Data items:
- H+ [extracellular] + HYXN [extracellular] ⇌ H+ [cytosol] + HYXN [cytosol]. Hypoxanthine ion-coupled transport, encoded by 1587__SBML_DOT5SBML_DOT__peg_._1992 or 1587__SBML_DOT5SBML_DOT__peg_._1997 or 1587__SBML_DOT5SBML_DOT__peg_._2004.
- H2O [cytosol] + ATP [cytosol] + gly-pro-L [extracellular] → ADP [cytosol] + Phosphate [cytosol] + H+ [cytosol] + gly-pro-L [cytosol]. Dipeptide transport via ABC system (gly-pro-L) (EC 3.A.1.5.-), encoded by 1587__SBML_DOT5SBML_DOT__peg_._487 or 1587__SBML_DOT5SBML_DOT__peg_._489 or 1587__SBML_DOT5SBML_DOT__peg_._486 or (1587__SBML_DOT5SBML_DOT__peg_._378 or 1587__SBML_DOT5SBML_DOT__peg_._490 or 1587__SBML_DOT5SBML_DOT__peg_._491 or 1587__SBML_DOT5SBML_DOT__peg_._492).
- H2O [cytosol] + ATP [cytosol] + Gly-Leu [extracellular] → ADP [cytosol] + Phosphate [cytosol] + H+ [cytosol] + Gly-Leu [cytosol]. Gly-Leu ABC transporters (EC 3.A.1.5.-), encoded by 1587__SBML_DOT5SBML_DOT__peg_._487 or 1587__SBML_DOT5SBML_DOT__peg_._489 or 1587__SBML_DOT5SBML_DOT__peg_._486 or (1587__SBML_DOT5SBML_DOT__peg_._378 or 1587__SBML_DOT5SBML_DOT__peg_._490 or 1587__SBML_DOT5SBML_DOT__peg_._491 or 1587__SBML_DOT5SBML_DOT__peg_._492).
- H2O [cytosol] + ATP [cytosol] + BIOT [extracellular] → ADP [cytosol] + Phosphate [cytosol] + H+ [cytosol] + BIOT [cytosol]. Biotin ABC transporter, encoded by 1587__SBML_DOT5SBML_DOT__peg_._2219.
- O2 [extracellular] ⇌ O2 [cytosol]. O2 transport via diffusion, no gene assigned.
- H2O [cytosol] + ATP [cytosol] + gly-glu-L [extracellular] → ADP [cytosol] + Phosphate [cytosol] + H+ [cytosol] + gly-glu-L [cytosol]. Dipeptide transport via ABC system (gly-glu), encoded by 1587__SBML_DOT5SBML_DOT__peg_._487 or 1587__SBML_DOT5SBML_DOT__peg_._489 or 1587__SBML_DOT5SBML_DOT__peg_._486 or (1587__SBML_DOT5SBML_DOT__peg_._378 or 1587__SBML_DOT5SBML_DOT__peg_._490 or 1587__SBML_DOT5SBML_DOT__peg_._491 or 1587__SBML_DOT5SBML_DOT__peg_._492).
- H2O [cytosol] + ATP [cytosol] + Ala-Gln [extracellular] → ADP [cytosol] + Phosphate [cytosol] + H+ [cytosol] + Ala-Gln [cytosol]. oligopeptide-transporting ATPase (EC 3.6.3.23, 3.A.1.5.-), encoded by 1587__SBML_DOT5SBML_DOT__peg_._487 or 1587__SBML_DOT5SBML_DOT__peg_._489 or 1587__SBML_DOT5SBML_DOT__peg_._486 or (1587__SBML_DOT5SBML_DOT__peg_._378 or 1587__SBML_DOT5SBML_DOT__peg_._490 or 1587__SBML_DOT5SBML_DOT__peg_._491 or 1587__SBML_DOT5SBML_DOT__peg_._492).
- H+ [extracellular] + Uracil [extracellular] ⇌ H+ [cytosol] + Uracil [cytosol]. Uracil permease (EC 2.A.40.-.-), encoded by 1587__SBML_DOT5SBML_DOT__peg_._1423.
- H2O [cytosol] + ATP [cytosol] + L-Glutamine [extracellular] → ADP [cytosol] + Phosphate [cytosol] + L-Glutamine [cytosol] + H+ [cytosol]. ATP phosphohydrolase (polar-amino-acid-importing) (EC 3.6.3.21, 7.4.2.1), encoded by 1587__SBML_DOT5SBML_DOT__peg_._1404.
- H2O [cytosol] + ATP [cytosol] + met-L-ala-L [extracellular] → ADP [cytosol] + Phosphate [cytosol] + H+ [cytosol] + met-L-ala-L [cytosol]. Dipeptide transport via ABC system (met-ala) (EC 3.A.1.5.-), encoded by 1587__SBML_DOT5SBML_DOT__peg_._487 or 1587__SBML_DOT5SBML_DOT__peg_._489 or 1587__SBML_DOT5SBML_DOT__peg_._486 or (1587__SBML_DOT5SBML_DOT__peg_._378 or 1587__SBML_DOT5SBML_DOT__peg_._490 or 1587__SBML_DOT5SBML_DOT__peg_._491 or 1587__SBML_DOT5SBML_DOT__peg_._492).
- H2O [cytosol] + ATP [cytosol] + gly-asn-L [extracellular] → ADP [cytosol] + Phosphate [cytosol] + H+ [cytosol] + gly-asn-L [cytosol]. Dipeptide transport via ABC system (gly-asn) (EC 3.A.1.5.-), encoded by 1587__SBML_DOT5SBML_DOT__peg_._487 or 1587__SBML_DOT5SBML_DOT__peg_._489 or 1587__SBML_DOT5SBML_DOT__peg_._486 or (1587__SBML_DOT5SBML_DOT__peg_._378 or 1587__SBML_DOT5SBML_DOT__peg_._490 or 1587__SBML_DOT5SBML_DOT__peg_._491 or 1587__SBML_DOT5SBML_DOT__peg_._492).
- K+ [extracellular] ⇌ K+ [cytosol]. Potassium uptake (EC 1.A.1.-.-), encoded by 1587__SBML_DOT5SBML_DOT__peg_._1595.
- H2O [cytosol] + ATP [cytosol] + Ala-His [extracellular] → ADP [cytosol] + Phosphate [cytosol] + H+ [cytosol] + Ala-His [cytosol]. oligopeptide-transporting ATPase (EC 3.6.3.23, 3.A.1.5.-), encoded by 1587__SBML_DOT5SBML_DOT__peg_._487 or 1587__SBML_DOT5SBML_DOT__peg_._489 or 1587__SBML_DOT5SBML_DOT__peg_._486 or (1587__SBML_DOT5SBML_DOT__peg_._378 or 1587__SBML_DOT5SBML_DOT__peg_._490 or 1587__SBML_DOT5SBML_DOT__peg_._491 or 1587__SBML_DOT5SBML_DOT__peg_._492).
- H2O [cytosol] + ATP [cytosol] + Thiamin [extracellular] → ADP [cytosol] + Phosphate [cytosol] + H+ [cytosol] + Thiamin [cytosol]. thiamine transport via ABC system (EC 7.6.2.p), encoded by 1587__SBML_DOT5SBML_DOT__peg_._1949 and 1587__SBML_DOT5SBML_DOT__peg_._1950.
- CO2 [extracellular] ⇌ CO2 [cytosol]. CO2 transporter via diffusion, no gene assigned.
- L-Tryptophan [extracellular] + H+ [extracellular] → L-Tryptophan [cytosol] + H+ [cytosol]. L-tryptophan transport in via proton symport (EC 2.A.3.1.-), no gene assigned.
- H+ [extracellular] + Stachyose [extracellular] → H+ [cytosol] + Stachyose [cytosol]. Stachyose transport in via proton symport, no gene assigned.
- H2O [cytosol] + ATP [cytosol] + meso-2,6-Diaminopimelate [extracellular] → ADP [cytosol] + Phosphate [cytosol] + H+ [cytosol] + meso-2,6-Diaminopimelate [cytosol]. M-diaminopimelic acid ABC transport (EC 7.4.2.-), no gene assigned.
- H2O [cytosol] + ATP [cytosol] + Heme [extracellular] → ADP [cytosol] + Phosphate [cytosol] + Heme [cytosol] + H+ [cytosol]. Heme transport via ABC system, no gene assigned.
- 2 H+ [extracellular] + Dephospho-CoA [extracellular] → 2 H+ [cytosol] + Dephospho-CoA [cytosol]. Dephospho-CoA transporter, no gene assigned.
- Menaquinone 7 [extracellular] → Menaquinone 7 [cytosol]. Menaquinone transport, no gene assigned.
- H+ [extracellular] + ocdca [extracellular] → H+ [cytosol] + ocdca [cytosol]. Octadecanoate transport via proton symport, no gene assigned.
- NAD [cytosol] + 2.8 H+ [extracellular] + 2-Demethylmenaquinol 8 [cytosol] → NADH [cytosol] + 3.8 H+ [cytosol] + 2-Demethylmenaquinone 8 [cytosol]. NADH dehydrogenase (demethylmenaquinone-8 & 2.8 protons) (EC 1.6.5.3), no gene assigned.
- Mn2+ [extracellular] + H+ [extracellular] → Mn2+ [cytosol] + H+ [cytosol]. manganese transport in via proton symport (EC 2.A.55.-.-), no gene assigned.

Work to be completed: When the line with "- H2O [cytosol] + ATP [cytosol] + gly-asn-L" is reached in the data above, start copying there, and copy each line exactly until the line with "- H2O [cytosol] + ATP [cytosol] + meso-2,6-Diaminopimelate" has been copied; copy nothing else.

Exercise answer:
- H2O [cytosol] + ATP [cytosol] + gly-asn-L [extracellular] → ADP [cytosol] + Phosphate [cytosol] + H+ [cytosol] + gly-asn-L [cytosol]. Dipeptide transport via ABC system (gly-asn) (EC 3.A.1.5.-), encoded by 1587__SBML_DOT5SBML_DOT__peg_._487 or 1587__SBML_DOT5SBML_DOT__peg_._489 or 1587__SBML_DOT5SBML_DOT__peg_._486 or (1587__SBML_DOT5SBML_DOT__peg_._378 or 1587__SBML_DOT5SBML_DOT__peg_._490 or 1587__SBML_DOT5SBML_DOT__peg_._491 or 1587__SBML_DOT5SBML_DOT__peg_._492).
- K+ [extracellular] ⇌ K+ [cytosol]. Potassium uptake (EC 1.A.1.-.-), encoded by 1587__SBML_DOT5SBML_DOT__peg_._1595.
- H2O [cytosol] + ATP [cytosol] + Ala-His [extracellular] → ADP [cytosol] + Phosphate [cytosol] + H+ [cytosol] + Ala-His [cytosol]. oligopeptide-transporting ATPase (EC 3.6.3.23, 3.A.1.5.-), encoded by 1587__SBML_DOT5SBML_DOT__peg_._487 or 1587__SBML_DOT5SBML_DOT__peg_._489 or 1587__SBML_DOT5SBML_DOT__peg_._486 or (1587__SBML_DOT5SBML_DOT__peg_._378 or 1587__SBML_DOT5SBML_DOT__peg_._490 or 1587__SBML_DOT5SBML_DOT__peg_._491 or 1587__SBML_DOT5SBML_DOT__peg_._492).
- H2O [cytosol] + ATP [cytosol] + Thiamin [extracellular] → ADP [cytosol] + Phosphate [cytosol] + H+ [cytosol] + Thiamin [cytosol]. thiamine transport via ABC system (EC 7.6.2.p), encoded by 1587__SBML_DOT5SBML_DOT__peg_._1949 and 1587__SBML_DOT5SBML_DOT__peg_._1950.
- CO2 [extracellular] ⇌ CO2 [cytosol]. CO2 transporter via diffusion, no gene assigned.
- L-Tryptophan [extracellular] + H+ [extracellular] → L-Tryptophan [cytosol] + H+ [cytosol]. L-tryptophan transport in via proton symport (EC 2.A.3.1.-), no gene assigned.
- H+ [extracellular] + Stachyose [extracellular] → H+ [cytosol] + Stachyose [cytosol]. Stachyose transport in via proton symport, no gene assigned.
- H2O [cytosol] + ATP [cytosol] + meso-2,6-Diaminopimelate [extracellular] → ADP [cytosol] + Phosphate [cytosol] + H+ [cytosol] + meso-2,6-Diaminopimelate [cytosol]. M-diaminopimelic acid ABC transport (EC 7.4.2.-), no gene assigned.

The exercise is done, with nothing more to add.